Now that you feel gorgeous, make sure you also feel comfortable.
I know that it seems like you can take a little discomfort for a really great dress, but you really won’t want spend your whole reception in a dress that’s itchy or makes breathing something you have to think about. The Magic Dress does not exact a toll: It works with you.
You should also make sure you feel comfortable with the amount of skin you’re showing (if you have to think about it, you’re not) and, oddly enough, with how formal the dress is. You don’t need to resign yourself to white lacy jeans for the ceremony – just make sure the formality of your gown makes you feel special rather than stiff.
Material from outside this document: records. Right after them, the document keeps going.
21. GDP-4-oxo-L-fucose reductase (GOFUCR), EC 1.1.1.271
   H+ + GDP-4-oxo-L-fucose + NADPH => NADP+ + GDP-L-fucose  (cytoplasm)
   Genes: G_QQE59708__46__1 [QQE59708.1]

22. GDP-mannose mannosyl hydrolase (GDPMNH)
   GDP-D-mannose + H2O => H+ + GDP + D-Mannose  (cytoplasm)
   Genes: G_QQE60541__46__1 [QQE60541.1]

23. Myo-inositol 1-phosphatase (MI1PP), EC 3.1.3.25
   1D-myo-Inositol 1-phosphate + H2O => Phosphate + Myo-Inositol  (cytoplasm)
   Genes: G_QQE56279__46__1 [QQE56279.1] or G_QQE59785__46__1 [QQE59785.1]

24. Fatty-acid-CoA ligase (hexadecanoate transport via vectoral Co-A coupling) (FACOAL160t2pp)
   Hexadecanoate (n-C16:0) [periplasm] + H+ [periplasm] + ATP [cytoplasm] + CoA [cytoplasm] => H+ [cytoplasm] + Diphosphate [cytoplasm] + Palmitoyl-CoA (n-C16:0CoA) [cytoplasm] + AMP [cytoplasm]
   Genes: G_QQE56278__46__1 [QQE56278.1] or G_QQE56347__46__1 [QQE56347.1] or G_QQE56429__46__1 [QQE56429.1] or G_QQE57894__46__1 [QQE57894.1] or G_QQE57907__46__1 [QQE57907.1] or G_QQE58564__46__1 [QQE58564.1] or G_QQE58478__46__1 [QQE58478.1] or G_QQE58861__46__1 [QQE58861.1] or G_QQE59137__46__1 [QQE59137.1] or G_QQE59470__46__1 [QQE59470.1] or G_QQE60532__46__1 [QQE60532.1] or G_QQE59727__46__1 [QQE59727.1] or G_QQE59959__46__1 [QQE59959.1] or G_QQE59959__46__1 [QQE59959.1] or G_QQE60137__46__1 [QQE60137.1] or G_QQE55047__46__1 [QQE55047.1] or G_QQE55192__46__1 [QQE55192.1]

25. Fatty-acid-CoA thioesterase (hexadecanoate) (FACOAE160), EC 3.1.2.22, 3.1.2.2
   Palmitoyl-CoA (n-C16:0CoA) + H2O => H+ + Hexadecanoate (n-C16:0) + CoA  (cytoplasm)
   Genes: G_QQE55769__46__1 [QQE55769.1]

26. Acyl-[acyl-carrier-protein] synthetase  (n-C16:0) (AACPS3), EC 6.2.1.20
   ATP + Hexadecanoate (n-C16:0) + Acyl carrier protein => Diphosphate + AMP + Palmitoyl-ACP (n-C16:0ACP)  (cytoplasm)
   Genes: G_QQE60735__46__1 [QQE60735.1]

27. 3-oxoacyl-[acyl-carrier-protein] synthase (n-C18:0) (3OAS180), EC 2.3.1.41
   H+ + Malonyl-[acyl-carrier protein] + Palmitoyl-ACP (n-C16:0ACP) => 3-Oxooctadecanoyl-[acyl-carrier protein] + CO2 + Acyl carrier protein  (cytoplasm)
   Genes: G_QQE57756__46__1 [QQE57756.1] or G_QQE57759__46__1 [QQE57759.1] or G_QQE55315__46__1 [QQE55315.1]

28. 3-oxoacyl-[acyl-carrier-protein] reductase (n-C18:0) (3OAR180), EC 1.1.1.100
   H+ + NADPH + 3-Oxooctadecanoyl-[acyl-carrier protein] <=> (R)-3-Hydroxyoctadecanoyl-[acyl-carrier protein] + NADP+  (cytoplasm)
   Genes: G_QQE56822__46__1 [QQE56822.1] or G_QQE57757__46__1 [QQE57757.1]

29. 3-hydroxyacyl-[acyl-carrier-protein] dehydratase (n-C18:0) (3HAD180), EC 4.2.1.61, 4.2.1.-, 2.3.1.-
   (R)-3-Hydroxyoctadecanoyl-[acyl-carrier protein] => Trans-octadec-2-enoyl-[acyl-carrier protein] + H2O  (cytoplasm)
   Genes: G_QQE58095__46__1 [QQE58095.1]

30. Enoyl-[acyl-carrier-protein] reductase (NADH) (n-C18:0) (EAR180x), EC 1.3.1.9
   H+ + Trans-octadec-2-enoyl-[acyl-carrier protein] + NADH => NAD+ + Octadecanoyl-ACP (n-C18:0ACP)  (cytoplasm)
   Genes: G_QQE56172__46__1 [QQE56172.1] or G_QQE58245__46__1 [QQE58245.1] or G_QQE60214__46__1 [QQE60214.1]

31. Enoyl-[acyl-carrier-protein] reductase (NADPH) (n-C18:0) (EAR180y), EC 1.3.1.10
   H+ + Trans-octadec-2-enoyl-[acyl-carrier protein] + NADPH => NADP+ + Octadecanoyl-ACP (n-C18:0ACP)  (cytoplasm)
   Genes: G_QQE59988__46__1 [QQE59988.1] or G_QQE60215__46__1 [QQE60215.1]

32. Acyl-[acyl-carrier-protein] synthetase (n-C14:0) (AACPS1), EC 6.2.1.20
   ATP + Tetradecanoate (n-C14:0) + Acyl carrier protein => Diphosphate + AMP + Myristoyl-ACP (n-C14:0ACP)  (cytoplasm)
   Genes: G_QQE60735__46__1 [QQE60735.1]

33. 3-oxoacyl-[acyl-carrier-protein] synthase (n-C16:0) (3OAS160), EC 2.3.1.86
   H+ + Malonyl-[acyl-carrier protein] + Myristoyl-ACP (n-C14:0ACP) => 3-Oxohexadecanoyl-[acyl-carrier protein] + CO2 + Acyl carrier protein  (cytoplasm)
   Genes: G_QQE56823__46__1 [QQE56823.1]

34. 3-oxoacyl-[acyl-carrier-protein] reductase (n-C16:0) (3OAR160), EC 2.3.1.86, 2.3.1.-, 2.3.1.85, 1.1.1.100
   H+ + NADPH + 3-Oxohexadecanoyl-[acyl-carrier protein] <=> NADP+ + R-3-hydroxypalmitoyl-[acyl-carrier protein]  (cytoplasm)
   Genes: G_QQE56822__46__1 [QQE56822.1]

Buy your gown a size larger than you’re used to.
No, I’m not being the voice of doom. Wedding dresses run small. Even if you’re planning to lose weight, don’t give into the temptation to order it small. It’s much easier to take a large gown in a few inches. A dress that’s too small is a much thornier problem, and can put you in the position of doing your search all over again with only days to spare.
Welcome The Magic Dress into your life.
One way or another, you’ll find it, and joy will resound throughout the land. OK, maybe not, but you and your groom will be happy. And you’ll automatically look stunning because you’ll feel marvelous.
Go ahead and soak up the admiration. You’re the bride and you’ve earned it.